» TASK INSTRUCTIONS
Below are some records. Print exactly the lines between the one holding "MapMan bin: misc > sulfotransferase" and the one holding "3. Sulfite <=>", inclusive, and nothing else.

-------- DATA FOR PROCESSING --------

Butanoate metabolism - Pseudoalteromonas nigrifaciens
KEGG pathway png00650
Organism: Pseudoalteromonas nigrifaciens (Prokaryotes > Bacteria > other Gammaproteobacteria > Pseudoalteromonas)
Class: Metabolism > Carbohydrate metabolism

Ketone body biosynthesis, acetyl-CoA => acetoacetate/3-hydroxybutyrate/acetone (module M00088, partly present)
1. Acetyl-CoA <=> Acetoacetyl-CoA. 2 Acetyl-CoA <=> CoA + Acetoacetyl-CoA (R00238, EC 2.3.1.16, 2.3.1.9). Catalysed by acetyl-CoA C-acetyltransferase: atoB (PNIG_a2775), atoB (PNIG_a1929), atoB (PNIG_a1093), atoB (PNIG_a2091), PNIG_a1082.
2. Acetoacetyl-CoA + Acetyl-CoA => (S)-3-Hydroxy-3-methylglutaryl-CoA. Reaction R01978. No gene of this genome is placed on this step.
3. (S)-3-Hydroxy-3-methylglutaryl-CoA => Acetoacetate + Acetyl-CoA. (S)-3-Hydroxy-3-methylglutaryl-CoA <=> Acetyl-CoA + Acetoacetate (R01360, EC 4.1.3.4). Catalysed by hydroxymethylglutaryl-CoA lyase: hmgL (PNIG_a1919).
4. Acetoacetate <=> (R)-3-Hydroxybutanoate. (R)-3-Hydroxybutanoate + NAD+ <=> Acetoacetate + NADH + H+ (R01361, EC 1.1.1.30). Catalysed by 3-hydroxybutyrate dehydrogenase: bdh (PNIG_a3738).
5. From the product of step 3: Acetoacetate => Acetone. Reaction R01366. No gene of this genome is placed on this step.

Further reactions
  Succinate semialdehyde => Succinate. Succinate semialdehyde + NAD+ + H2O <=> Succinate + NADH + H+ (R00713, EC 1.2.1.16). Catalysed by succinate-semialdehyde dehydrogenase / glutarate-semialdehyde dehydrogenase: gabD (PNIG_a3402), gabD (PNIG_a2094), gabD (PNIG_a3073).
  Succinate semialdehyde => Succinate. Succinate semialdehyde + NADP+ + H2O <=> Succinate + NADPH + H+ (R00714, EC 1.2.1.16, 1.2.1.79). Catalysed by succinate-semialdehyde dehydrogenase / glutarate-semialdehyde dehydrogenase: gabD.
  Acetoacetate <=> Acetoacetyl-CoA. Succinyl-CoA + Acetoacetate <=> Succinate + Acetoacetyl-CoA (R00410, EC 2.8.3.5). Catalysed by 3-oxoacid CoA-transferase subunit A: scoA (PNIG_a3737), scoA (PNIG_a1918); 3-oxoacid CoA-transferase subunit B: scoB (PNIG_a3736), scoB (PNIG_a1917).
  Succinate <=> Fumarate. Quinone + Succinate <=> Hydroquinone + Fumarate (R02164, EC 1.3.5.1). Catalysed by succinate dehydrogenase flavoprotein subunit: sdhA (PNIG_a2158); succinate dehydrogenase iron-sulfur subunit: sdhB (PNIG_a2157); succinate dehydrogenase cytochrome b subunit: sdhC (PNIG_a2160); succinate dehydrogenase membrane anchor subunit: sdhD (PNIG_a2159).
  Pyruvate => (S)-2-Acetolactate. (S)-2-Acetolactate + CO2 <=> 2 Pyruvate (R00226, EC 2.2.1.6). Catalysed by acetolactate synthase I/II/III large subunit: ilvB (PNIG_b0628), ilvB (PNIG_a3533); acetolactate synthase I/III small subunit: ilvH (PNIG_b0627); acetolactate synthase II small subunit: ilvM (PNIG_a3531).
  Diacetyl => (S)-Acetoin. Diacetyl + NADH + H+ <=> (S)-Acetoin + NAD+ (R09078, EC 1.1.1.304). Catalysed by meso-butanediol dehydrogenase / (S,S)-butanediol dehydrogenase / diacetyl reductase: PNIG_a1058.
  (S)-Acetoin <=> (S,S)-Butane-2,3-diol. (S,S)-Butane-2,3-diol + NAD+ <=> (S)-Acetoin + NADH + H+ (R03707, EC 1.1.1.76). Catalysed by meso-butanediol dehydrogenase / (S,S)-butanediol dehydrogenase / diacetyl reductase: PNIG_a1058.
  Butanal => Butanoyl-CoA. Butanal + CoA + NAD+ <=> Butanoyl-CoA + NADH + H+ (R01172, EC 1.2.1.10, 1.2.1.87). Catalysed by acetaldehyde/propanal dehydrogenase: bphJ (PNIG_a2789).
  Crotonoyl-CoA => Butanoyl-CoA. Butanoyl-CoA + NAD+ <=> Crotonoyl-CoA + NADH + H+ (R01171, EC 1.3.1.44). Catalysed by enoyl-[acyl-carrier protein] reductase / trans-2-enoyl-CoA reductase (NAD+): fabV (PNIG_a2914).
  Crotonoyl-CoA <=> (S)-3-Hydroxybutanoyl-CoA. (S)-3-Hydroxybutanoyl-CoA <=> Crotonoyl-CoA + H2O (R03026, EC 4.2.1.17). Catalysed by enoyl-CoA hydratase: PNIG_a1061; 3-hydroxyacyl-CoA dehydrogenase / enoyl-CoA hydratase / 3-hydroxybutyryl-CoA epimerase: fadJ (PNIG_a1168); 3-hydroxyacyl-CoA dehydrogenase / enoyl-CoA hydratase / 3-hydroxybutyryl-CoA epimerase / enoyl-CoA isomerase: fadB (PNIG_a0014).
  (S)-3-Hydroxybutanoyl-CoA <=> Acetoacetyl-CoA. (S)-3-Hydroxybutanoyl-CoA + NAD+ <=> Acetoacetyl-CoA + NADH + H+ (R01975, EC 1.1.1.35). Catalysed by 3-hydroxyacyl-CoA dehydrogenase / enoyl-CoA hydratase / 3-hydroxybutyryl-CoA epimerase: fadJ; 3-hydroxyacyl-CoA dehydrogenase / enoyl-CoA hydratase / 3-hydroxybutyryl-CoA epimerase / enoyl-CoA isomerase: fadB.
  (S)-3-Hydroxybutanoyl-CoA <=> (R)-3-Hydroxybutanoyl-CoA (R03276, EC 5.1.2.3). Catalysed by 3-hydroxyacyl-CoA dehydrogenase / enoyl-CoA hydratase / 3-hydroxybutyryl-CoA epimerase: fadJ; 3-hydroxyacyl-CoA dehydrogenase / enoyl-CoA hydratase / 3-hydroxybutyryl-CoA epimerase / enoyl-CoA isomerase: fadB.
  2-Hydroxyglutarate <=> 2-Hydroxyglutaryl-CoA. Acetyl-CoA + 2-Hydroxyglutarate <=> Acetate + 2-Hydroxyglutaryl-CoA (R04000, EC 2.8.3.12). Catalysed by glutaconate CoA-transferase, subunit B: gctB (PNIG_a1086).
  Glutaconyl-1-CoA => Crotonoyl-CoA. Glutaconyl-1-CoA <=> Crotonoyl-CoA + CO2 (R03028, EC 1.3.8.6, 7.2.4.5). Catalysed by carboxybiotin decarboxylase: oadB (PNIG_a0652).
  Succinyl-CoA <=> Succinate. Succinyl-CoA + Acetate <=> Acetyl-CoA + Succinate (R10343, EC 2.8.3.18). Catalysed by succinyl-CoA:acetate CoA-transferase: aarC (PNIG_a2661).
  meso-2,3-Butanediol <=> (R)-Acetoin. meso-2,3-Butanediol + NAD+ <=> (R)-Acetoin + NADH + H+ (R10505, EC 1.1.1.-). Catalysed by meso-butanediol dehydrogenase / (S,S)-butanediol dehydrogenase / diacetyl reductase: PNIG_a1058.
Organism: Chlamydomonas reinhardtii
Source: MapMan bin assignment (MapMan 3, JGI v5.5)

Genes assigned to this bin (1):
- CHLRE_09g401960v5 (uncharacterized protein)

MapMan bin: misc > sulfotransferase
Identifier: 26.25
Parent terms: is a "misc
Organism: Solanum tuberosum
Source: MapMan bin assignment (Mercator4 v7, UniTato)

Genes assigned to this bin (1):
- Soltu.DM.04G014700

MapMan bin: Protein translocation > endoplasmic reticulum > EMC membrane protein insertion complex > component *(EMC10)
Identifier: 23.3.5.9
Parent terms: is a Protein translocation > endoplasmic reticulum > EMC membrane protein insertion complex
Pathway: Sulfur metabolism - Pseudodesulfovibrio profundus
KEGG pathway pprf00920
Organism: Pseudodesulfovibrio profundus (Prokaryotes > Bacteria > Thermodesulfobacteriota > Pseudodesulfovibrio)
Class: Metabolism > Energy metabolism

Dissimilatory sulfate reduction, sulfate => H2S (module M00596, complete in this genome)
1. Sulfate <=> Adenylyl sulfate. ATP + Sulfate <=> Diphosphate + Adenylyl sulfate (R00529, EC 2.7.7.4). Catalysed by sulfate adenylyltransferase: sat (DPRO_2419).
2. Adenylyl sulfate <=> Sulfite. AMP + Sulfite + FAD <=> Adenylyl sulfate + FADH2 (R08553, EC 1.8.99.2). Catalysed by adenylylsulfate reductase, subunit A: aprA (DPRO_2421); adenylylsulfate reductase, subunit B: aprB (DPRO_2420).
3. Sulfite <=> Protein-trisulfide. Protein-trisulfide + NAD+ + 3 H2O <=> Protein dithiol + Sulfite + NADH + H+ (R00861, EC 1.8.1.22). Catalysed by dissimilatory sulfite reductase alpha subunit: dsvA (DPRO_1446); dissimilatory sulfite reductase beta subunit: dsvB (DPRO_1445).
4. Protein-trisulfide <=> Hydrogen sulfide. Hydrogen sulfide + Protein dithiol + 2 p-Benzoquinone <=> Protein-trisulfide + 2 Hydroquinone (R13227, EC 1.8.5.10). Catalysed by [DsrC]-trisulfide reductase subunit M: hmeC (DPRO_2316); [DsrC]-trisulfide reductase subunit K: hmeD (DPRO_2315); [DsrC]-trisulfide reductase subunit J: dsrJ (DPRO_2314); [DsrC]-trisulfide reductase subunit O: DPRO_2313; [DsrC]-trisulfide reductase subunit P: dsrP (DPRO_2312).

Cysteine biosynthesis, serine => cysteine (module M00021, complete in this genome)
1. L-Serine => O-Acetyl-L-serine. L-Serine + Acetyl-CoA <=> O-Acetyl-L-serine + CoA (R00586, EC 2.3.1.30). Catalysed by serine O-acetyltransferase: srpH (DPRO_0800).
2. O-Acetyl-L-serine + Hydrogen sulfide => L-Cysteine. O-Acetyl-L-serine + Hydrogen sulfide <=> L-Cysteine + Acetate (R00897, EC 2.5.1.47). Catalysed by cysteine synthase: cysK (DPRO_0799).

Assimilatory sulfate reduction, sulfate => H2S (module M00176, partly present)
1. Sulfate <=> Adenylyl sulfate. Reaction R00529 (sat), as in step 1 of module M00596.
2. Adenylyl sulfate => 3'-Phosphoadenylyl sulfate. ATP + Adenylyl sulfate <=> ADP + 3'-Phosphoadenylyl sulfate (R00509, EC 2.7.1.25). Catalysed by adenylylsulfate kinase: cysC (DPRO_1433), cysC (DPRO_3146).
3. 3'-Phosphoadenylyl sulfate => Sulfite. Thioredoxin + 3'-Phosphoadenylyl sulfate <=> Thioredoxin disulfide + Sulfite + Adenosine 3',5'-bisphosphate (R02021, EC 1.8.4.8). Catalysed by phosphoadenosine phosphosulfate reductase: DPRO_2788.
4. Sulfite <=> Hydrogen sulfide. Reaction R00858 or R00859. No gene of this genome is placed on this step.

Further reactions
  3'-Phosphoadenylyl sulfate => Adenylyl sulfate. 3'-Phosphoadenylyl sulfate + H2O <=> Adenylyl sulfate + Orthophosphate (R00508, EC 3.1.3.7). Catalysed by bifunctional oligoribonuclease and PAP phosphatase NrnA: DPRO_0748.
  Hydrogen sulfide => Polysulfide. n Hydrogen sulfide + n Quinone <=> Polysulfide + n Hydroquinone (R10152, EC 1.8.5.4). Catalysed by sulfide:quinone oxidoreductase: DPRO_3243.
  Thiosulfate => Sulfite. Thiosulfate + Cyanide ion <=> Sulfite + Thiocyanate (R01931, EC 2.8.1.1). Catalysed by thiosulfate/3-mercaptopyruvate sulfurtransferase: DPRO_3555.
  Thiosulfate <=> Hydrogen sulfide + Sulfite. Thiosulfate + Menaquinol <=> Sulfite + Hydrogen sulfide + Menaquinone (R10149, EC 1.8.5.5). Catalysed by thiosulfate reductase / polysulfide reductase chain A: DPRO_1730, DPRO_3417.
  Tetrathionate => Thiosulfate. Tetrathionate + 2 e- <=> 2 Thiosulfate (R10150). Catalysed by tetrathionate reductase subunit B: DPRO_3418.
  L-Homoserine => O-Succinyl-L-homoserine. Succinyl-CoA + L-Homoserine <=> CoA + O-Succinyl-L-homoserine (R01777, EC 2.3.1.46). Catalysed by homoserine O-acetyltransferase/O-succinyltransferase: metXA (DPRO_1648).
  Trithionate + HO- + NAD+ + 2 H2O <=> 3 HSO3- + NADH + H+ (R00295, EC 1.8.1.22). Catalysed by dissimilatory sulfite reductase alpha subunit: dsvA; dissimilatory sulfite reductase beta subunit: dsvB.

Other genes on the map
  DPRO_3212: sulfonate transport system substrate-binding protein [K15553]
  DPRO_3211: sulfonate transport system permease protein [K15554]
  DPRO_3210: conserved protein of unknown function [K15555; EC 7.6.2.14]

Modules complete in this genome
  Cysteine biosynthesis, serine => cysteine (M00021)
  Dissimilatory sulfate reduction, sulfate => H2S (M00596)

--------

» RESPONSE TO THIS EXERCISE
MapMan bin: misc > sulfotransferase
Identifier: 26.25
Parent terms: is a "misc
Organism: Solanum tuberosum
Source: MapMan bin assignment (Mercator4 v7, UniTato)

Genes assigned to this bin (1):
- Soltu.DM.04G014700

MapMan bin: Protein translocation > endoplasmic reticulum > EMC membrane protein insertion complex > component *(EMC10)
Identifier: 23.3.5.9
Parent terms: is a Protein translocation > endoplasmic reticulum > EMC membrane protein insertion complex
Pathway: Sulfur metabolism - Pseudodesulfovibrio profundus
KEGG pathway pprf00920
Organism: Pseudodesulfovibrio profundus (Prokaryotes > Bacteria > Thermodesulfobacteriota > Pseudodesulfovibrio)
Class: Metabolism > Energy metabolism

Dissimilatory sulfate reduction, sulfate => H2S (module M00596, complete in this genome)
1. Sulfate <=> Adenylyl sulfate. ATP + Sulfate <=> Diphosphate + Adenylyl sulfate (R00529, EC 2.7.7.4). Catalysed by sulfate adenylyltransferase: sat (DPRO_2419).
2. Adenylyl sulfate <=> Sulfite. AMP + Sulfite + FAD <=> Adenylyl sulfate + FADH2 (R08553, EC 1.8.99.2). Catalysed by adenylylsulfate reductase, subunit A: aprA (DPRO_2421); adenylylsulfate reductase, subunit B: aprB (DPRO_2420).
3. Sulfite <=> Protein-trisulfide. Protein-trisulfide + NAD+ + 3 H2O <=> Protein dithiol + Sulfite + NADH + H+ (R00861, EC 1.8.1.22). Catalysed by dissimilatory sulfite reductase alpha subunit: dsvA (DPRO_1446); dissimilatory sulfite reductase beta subunit: dsvB (DPRO_1445).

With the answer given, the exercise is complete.